Copy out all of the data below with no alterations.

====================

Ribosome 50S subunit in Campylobacter jejuni sub jejuni NCTC 11168 ATCC 700819

Genome GCF_000009085.1 (Campylobacterota); 32 of 33 orthologous groups present.

- RplA, Ribosomal protein L1 (COG0081): Cj0475 (YP_002343909.1, 233 aa)
- RplB, Ribosomal protein L2 (COG0090): Cj1704c (YP_002345070.1, 276 aa)
- RplC, Ribosomal protein L3 (COG0087): Cj1707c (YP_002345073.1, 191 aa)
- RplD, Ribosomal protein L4 (COG0088): Cj1706c (YP_002345072.1, 204 aa)
- RplE, Ribosomal protein L5 (COG0094): Cj1695c (YP_002345061.1, 181 aa)
- RplF, Ribosomal protein L6P/L9E (COG0097): Cj1692c (YP_002345058.1, 178 aa)
- RplI, Ribosomal protein L9 (COG0359): Cj0664c (YP_002344088.1, 147 aa)
- RplJ, Ribosomal protein L10 (COG0244): Cj0476 (YP_002343910.1, 159 aa)
- RplK, Ribosomal protein L11 (COG0080): Cj0474 (YP_002343908.1, 141 aa)
- RplL, Ribosomal protein L7/L12 (COG0222): Cj0477 (YP_002343911.1, 125 aa)
- RplM, Ribosomal protein L13 (COG0102): Cj1480c (YP_002344860.1, 141 aa)
- RplN, Ribosomal protein L14 (COG0093): Cj1697c (YP_002345063.1, 122 aa)
- RplO, Ribosomal protein L15 (COG0200): Cj1689c (YP_002345055.1, 130 aa)
- RplP, Ribosomal protein L16/L10AE (COG0197): Cj1700c (YP_002345066.1, 141 aa)
- RplQ, Ribosomal protein L17 (COG0203): Cj1596 (YP_002344965.1, 117 aa)
- RplR, Ribosomal protein L18 (COG0256): Cj1691c (YP_002345057.1, 118 aa)
- RplS, Ribosomal protein L19 (COG0335): Cj0714 (YP_002344132.1, 118 aa)
- RplT, Ribosomal protein L20 (COG0292): Cj0245 (YP_002343687.1, 117 aa)
- RplU, Ribosomal protein L21 (COG0261): Cj0094 (YP_002343554.1, 102 aa)
- RplV, Ribosomal protein L22 (COG0091): Cj1702c (YP_002345068.1, 141 aa)
- RplW, Ribosomal protein L23 (COG0089): Cj1705c (YP_002345071.1, 93 aa)
- RplX, Ribosomal protein L24 (COG0198): Cj1696c (YP_002345062.1, 77 aa)
- RplY, Ribosomal protein L25 (general stress protein Ctc) (COG1825): Cj0311 (YP_002343749.1, 178 aa)
- RpmA, Ribosomal protein L27 (COG0211): Cj0095 (YP_002343555.1, 84 aa)
- RpmB, Ribosomal protein L28 (COG0227): Cj0450c (YP_002343884.1, 64 aa)
- RpmC, Ribosomal protein L29 (COG0255): Cj1699c (YP_002345065.1, 61 aa)
- RpmE, Ribosomal protein L31 (COG0254): Cj0155c (YP_002343615.1, 66 aa)
- RpmF, Ribosomal protein L32 (COG0333): Cj0330c (YP_002343768.1, 48 aa)
- RpmG, Ribosomal protein L33 (COG0267): Cj0471 (YP_002343905.1, 52 aa)
- RpmH, Ribosomal protein L34 (COG0230): Cj0961c (YP_002344359.1, 44 aa)
- RpmI, Ribosomal protein L35 (COG0291): Cj0244 (YP_002343686.1, 63 aa)
- RpmJ, Ribosomal protein L36 (COG0257): Cj1591 (YP_002344960.1, 37 aa)
Not found in this genome: RpmD (COG1841)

====================

▶ _Answer below_
Ribosome 50S subunit in Campylobacter jejuni sub jejuni NCTC 11168 ATCC 700819

Genome GCF_000009085.1 (Campylobacterota); 32 of 33 orthologous groups present.

- RplA, Ribosomal protein L1 (COG0081): Cj0475 (YP_002343909.1, 233 aa)
- RplB, Ribosomal protein L2 (COG0090): Cj1704c (YP_002345070.1, 276 aa)
- RplC, Ribosomal protein L3 (COG0087): Cj1707c (YP_002345073.1, 191 aa)
- RplD, Ribosomal protein L4 (COG0088): Cj1706c (YP_002345072.1, 204 aa)
- RplE, Ribosomal protein L5 (COG0094): Cj1695c (YP_002345061.1, 181 aa)
- RplF, Ribosomal protein L6P/L9E (COG0097): Cj1692c (YP_002345058.1, 178 aa)
- RplI, Ribosomal protein L9 (COG0359): Cj0664c (YP_002344088.1, 147 aa)
- RplJ, Ribosomal protein L10 (COG0244): Cj0476 (YP_002343910.1, 159 aa)
- RplK, Ribosomal protein L11 (COG0080): Cj0474 (YP_002343908.1, 141 aa)
- RplL, Ribosomal protein L7/L12 (COG0222): Cj0477 (YP_002343911.1, 125 aa)
- RplM, Ribosomal protein L13 (COG0102): Cj1480c (YP_002344860.1, 141 aa)
- RplN, Ribosomal protein L14 (COG0093): Cj1697c (YP_002345063.1, 122 aa)
- RplO, Ribosomal protein L15 (COG0200): Cj1689c (YP_002345055.1, 130 aa)
- RplP, Ribosomal protein L16/L10AE (COG0197): Cj1700c (YP_002345066.1, 141 aa)
- RplQ, Ribosomal protein L17 (COG0203): Cj1596 (YP_002344965.1, 117 aa)
- RplR, Ribosomal protein L18 (COG0256): Cj1691c (YP_002345057.1, 118 aa)
- RplS, Ribosomal protein L19 (COG0335): Cj0714 (YP_002344132.1, 118 aa)
- RplT, Ribosomal protein L20 (COG0292): Cj0245 (YP_002343687.1, 117 aa)
- RplU, Ribosomal protein L21 (COG0261): Cj0094 (YP_002343554.1, 102 aa)
- RplV, Ribosomal protein L22 (COG0091): Cj1702c (YP_002345068.1, 141 aa)
- RplW, Ribosomal protein L23 (COG0089): Cj1705c (YP_002345071.1, 93 aa)
- RplX, Ribosomal protein L24 (COG0198): Cj1696c (YP_002345062.1, 77 aa)
- RplY, Ribosomal protein L25 (general stress protein Ctc) (COG1825): Cj0311 (YP_002343749.1, 178 aa)
- RpmA, Ribosomal protein L27 (COG0211): Cj0095 (YP_002343555.1, 84 aa)
- RpmB, Ribosomal protein L28 (COG0227): Cj0450c (YP_002343884.1, 64 aa)
- RpmC, Ribosomal protein L29 (COG0255): Cj1699c (YP_002345065.1, 61 aa)
- RpmE, Ribosomal protein L31 (COG0254): Cj0155c (YP_002343615.1, 66 aa)
- RpmF, Ribosomal protein L32 (COG0333): Cj0330c (YP_002343768.1, 48 aa)
- RpmG, Ribosomal protein L33 (COG0267): Cj0471 (YP_002343905.1, 52 aa)
- RpmH, Ribosomal protein L34 (COG0230): Cj0961c (YP_002344359.1, 44 aa)
- RpmI, Ribosomal protein L35 (COG0291): Cj0244 (YP_002343686.1, 63 aa)
- RpmJ, Ribosomal protein L36 (COG0257): Cj1591 (YP_002344960.1, 37 aa)
Not found in this genome: RpmD (COG1841)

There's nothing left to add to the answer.